The about R5 billion of Tongaat’s debt to be exchanged is a portion of the debt owed by the company to the bank lender group and which has been acquired collectively by Vision Investments.

Tongaat and Vision Investments said on Wednesday this transaction essentially strengthens Tongaat’s balance sheet by almost R5 billion and is a material step contemplated in the implementation of the approved Tongaat business rescue plan.

However, they said: “Although Vision wishes to retain Tongaat’s listed status, in the event of the shareholders rejecting the equity subscription, a sale of assets will be pursued.”

They added: “It is also possible that a potential mandatory offer, on terms acceptable to Vision, could result in minority shareholders being bought out and then Tongaat being delisted.

“The first step is however to contemplate the equity subscription, which is what the currently approved business rescue plan contemplates.”

Tongaat and Vision Investments added that the equity subscription is subject to a number of suspensive conditions in addition to the support of Tongaat’s shareholders.

These suspensive conditions include the:

  • Passing of all resolutions required to give lawful effect to each of the agreements required to implement the equity subscription;
  • Consent of the applicable competition authorities to the equity subscription and the change of control of the Tongaat Hulett group resulting from this;
  • Passing of an ordinary resolution by the shareholders waiving the requirement for a mandatory offer to be made by the Vision parties to any minority shareholders of Tongaat to acquire all or a portion of the shares held by such minority shareholders;
  • The Takeover Regulation Panel (TRP) exempting the Vision parties from any obligation to make a mandatory offer to existing shareholders of Tongaat following the equity subscription; and
  • A circular being posted by Tongaat to its shareholders seeking approvals from them to enable the company to proceed with and implement the equity subscription and the shareholders approving the resolutions proposed in the circular.

The implementation of the equity subscription by Vision Investments will result in it owning 97.3% of the total issued share capital of Tongaat.

The equity claim is to be disposed of by Vision Investments to Tongaat in exchange for the shares, with about 4.86 billion shares issued.

This represents the maximum number of shares available for issue based on the current number of authorised but unissued shares of Tongaat.

Tongaat and Vision Investments said that based on the value of the equity claim at the signature date of the equity subscription agreement, a deemed share price of 101 cents per share can be mathematically calculated.

However, they said the deemed share price has not been arrived at through any empirical determination of fair value, given the financial distress faced by the company, but rather as the total quantum of debt required to be extinguished through the issue of the maximum number of available new shares to restore the company to solvency.

Tongaat and Vision said it is the view of the Vision parties that a deemed share price of 101 cents per share is not representative of the fair value per share.

“If a mandatory offer were to be triggered following the implementation of the equity subscription, the mandatory offer price would be determined based on the fair value per share and not on the deemed share price of 101 cents per share,” they said.
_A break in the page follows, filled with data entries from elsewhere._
Pathway: Alanine, aspartate and glutamate metabolism - Staphylococcus aureus subsp. aureus SA957 (CA-MRSA)
KEGG pathway sauu00250
Organism: Staphylococcus aureus subsp. aureus SA957 (CA-MRSA) (Prokaryotes > Bacteria > Bacilli > Staphylococcus)
Class: Metabolism > Amino acid metabolism

Reactions
4-Aminobutanoate <=> Succinate semialdehyde. 4-Aminobutanoate + 2-Oxoglutarate <=> Succinate semialdehyde + L-Glutamate (R01648, EC 2.6.1.19). Catalysed by 4-aminobutyrate aminotransferase: SA957_2442.
L-Glutamate <=> Ammonia + 2-Oxoglutarate. L-Glutamate + NAD+ + H2O <=> 2-Oxoglutarate + Ammonia + NADH + H+ (R00243, EC 1.4.1.2). Catalysed by glutamate dehydrogenase: SA957_0840.
L-Glutamate <=> Ammonia + 2-Oxoglutarate. L-Glutamate + NADP+ + H2O <=> 2-Oxoglutarate + Ammonia + NADPH + H+ (R00248, EC 1.4.1.13). Catalysed by glutamate synthase (NADPH) large chain: gltA (SA957_0425); glutamate synthase (NADPH) small chain: gltB (SA957_0426).
L-Glutamine + 2-Oxoglutarate => L-Glutamate. 2 L-Glutamate + NADP+ <=> L-Glutamine + 2-Oxoglutarate + NADPH + H+ (R00114, EC 1.4.1.13). Catalysed by glutamate synthase (NADPH) large chain: gltA; glutamate synthase (NADPH) small chain: gltB.
L-Glutamate => L-Glutamine. ATP + L-Glutamate + Ammonia <=> ADP + Orthophosphate + L-Glutamine (R00253, EC 6.3.1.2). Catalysed by glutamine synthetase: glnA (SA957_1196).
L-Glutamine => Ammonia + L-Glutamate. L-Glutamine + H2O <=> L-Glutamate + Ammonia (R00256, EC 3.5.1.2, 6.3.5.5). Catalysed by carbamoyl-phosphate synthase large subunit: pyrAB (SA957_1090); carbamoyl-phosphate synthase small subunit: pyrAA (SA957_1089); phosphoribosylformylglycinamidine synthase subunit PurQ / glutaminase: purQ (SA957_0954).
L-Glutamine => Carbamoyl phosphate. 2 ATP + L-Glutamine + HCO3- + H2O <=> 2 ADP + Orthophosphate + L-Glutamate + Carbamoyl phosphate (R00575, EC 6.3.5.5). Catalysed by carbamoyl-phosphate synthase large subunit: pyrAB; carbamoyl-phosphate synthase small subunit: pyrAA.
2-Oxoglutaramate => 2-Oxoglutarate. 2-Oxoglutaramate + H2O <=> 2-Oxoglutarate + Ammonia (R00269, EC 3.5.1.3). Catalysed by omega-amidase: SA957_1874.
L-Glutamine => D-Glucosamine 6-phosphate. L-Glutamine + D-Fructose 6-phosphate <=> L-Glutamate + D-Glucosamine 6-phosphate (R00768, EC 2.6.1.16). Catalysed by glutamine---fructose-6-phosphate transaminase (isomerizing): glmS (SA957_1995).
L-Glutamine => 5-Phosphoribosylamine. 5-Phosphoribosylamine + Diphosphate + L-Glutamate <=> L-Glutamine + 5-Phospho-alpha-D-ribose 1-diphosphate + H2O (R01072, EC 2.4.2.14). Catalysed by amidophosphoribosyltransferase: purF (SA957_0956).
(S)-1-Pyrroline-5-carboxylate <=> L-Glutamate. (S)-1-Pyrroline-5-carboxylate + NAD+ + 2 H2O <=> L-Glutamate + NADH + H+ (R00707, EC 1.2.1.88). Catalysed by 1-pyrroline-5-carboxylate dehydrogenase: SA957_2392.
(S)-1-Pyrroline-5-carboxylate <=> L-Glutamate. (S)-1-Pyrroline-5-carboxylate + NADP+ + 2 H2O <=> L-Glutamate + NADPH + H+ (R00708, EC 1.2.1.88). Catalysed by 1-pyrroline-5-carboxylate dehydrogenase: SA957_2392.
Pyruvate => L-Alanine. L-Alanine + NAD+ + H2O <=> Pyruvate + Ammonia + NADH + H+ (R00396, EC 1.4.1.1). Catalysed by alanine dehydrogenase: ald2 (SA957_1328), ald1 (SA957_1653).
2-Oxosuccinamate => Oxaloacetate. 2-Oxosuccinamate + H2O <=> Oxaloacetate + Ammonia (R00348, EC 3.5.1.3). Catalysed by omega-amidase: SA957_1874.
L-Asparagine => L-Aspartate. L-Asparagine + H2O <=> L-Aspartate + Ammonia (R00485, EC 3.5.1.1). Catalysed by L-asparaginase: SA957_1366.
L-Aspartate => N6-(1,2-Dicarboxyethyl)-AMP. GTP + IMP + L-Aspartate <=> GDP + Orthophosphate + N6-(1,2-Dicarboxyethyl)-AMP (R01135, EC 6.3.4.4). Catalysed by adenylosuccinate synthase: purA (SA957_0018).
N6-(1,2-Dicarboxyethyl)-AMP => Fumarate. N6-(1,2-Dicarboxyethyl)-AMP <=> Fumarate + AMP (R01083, EC 4.3.2.2). Catalysed by adenylosuccinate lyase: purB (SA957_1833).
L-Aspartate => N-Carbamoyl-L-aspartate. Carbamoyl phosphate + L-Aspartate <=> Orthophosphate + N-Carbamoyl-L-aspartate (R01397, EC 2.1.3.2). Catalysed by aspartate carbamoyltransferase catalytic subunit: pyrB (SA957_1087).
L-Aspartate => N-(L-Arginino)succinate. ATP + L-Citrulline + L-Aspartate <=> AMP + Diphosphate + N-(L-Arginino)succinate (R01954, EC 6.3.4.5). Catalysed by argininosuccinate synthase: argG (SA957_0843).
N-(L-Arginino)succinate => Fumarate. N-(L-Arginino)succinate <=> Fumarate + L-Arginine (R01086, EC 4.3.2.1). Catalysed by argininosuccinate lyase: argH (SA957_0842).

The 30-day weighted average trading price of the shares is not available because Tongaat has been suspended from trading on the JSE since July 2022.

Tongaat and Vision Investments added that should the exchange of the debt for equity not be approved by shareholders, the approved business rescue plan for Tongaat provides for an alternative mechanism to transfer ownership of the company’s assets and businesses to Vision Investments.

“In the alternative mechanism, a shareholder vote will not be required,” it said.

“Post transfer of ownership of the Tongaat assets and businesses to Vision, the Tongaat shares would have no value and are unlikely to trade again, with a delisting being the final outcome.”